RHEA:89291: (E)-pentyltryptazolone = (Z)-pentyltryptazolone

Left side:
- (E)-pentyltryptazolone: CHEBI:747689; formula C17H18N2O2, charge 0
Right side:
- (Z)-pentyltryptazolone: CHEBI:747690; formula C17H18N2O2, charge 0
Status: preliminary, chemically balanced.
Comment: This reaction can occur spontaneously. No direct experimental evidence.
Specific form of: an (E)-alkyltryptazolone = an (Z)-alkyltryptazolone (RHEA:88379)

Literature: PMID:41429352, PMID:34099916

■ ■ ■

** WHAT THE TASK ASKS **
Reproduce the listing above exactly.

** RESPONSE AREA **
RHEA:89291: (E)-pentyltryptazolone = (Z)-pentyltryptazolone

Left side:
- (E)-pentyltryptazolone: CHEBI:747689; formula C17H18N2O2, charge 0
Right side:
- (Z)-pentyltryptazolone: CHEBI:747690; formula C17H18N2O2, charge 0
Status: preliminary, chemically balanced.
Comment: This reaction can occur spontaneously. No direct experimental evidence.
Specific form of: an (E)-alkyltryptazolone = an (Z)-alkyltryptazolone (RHEA:88379)

Literature: PMID:41429352, PMID:34099916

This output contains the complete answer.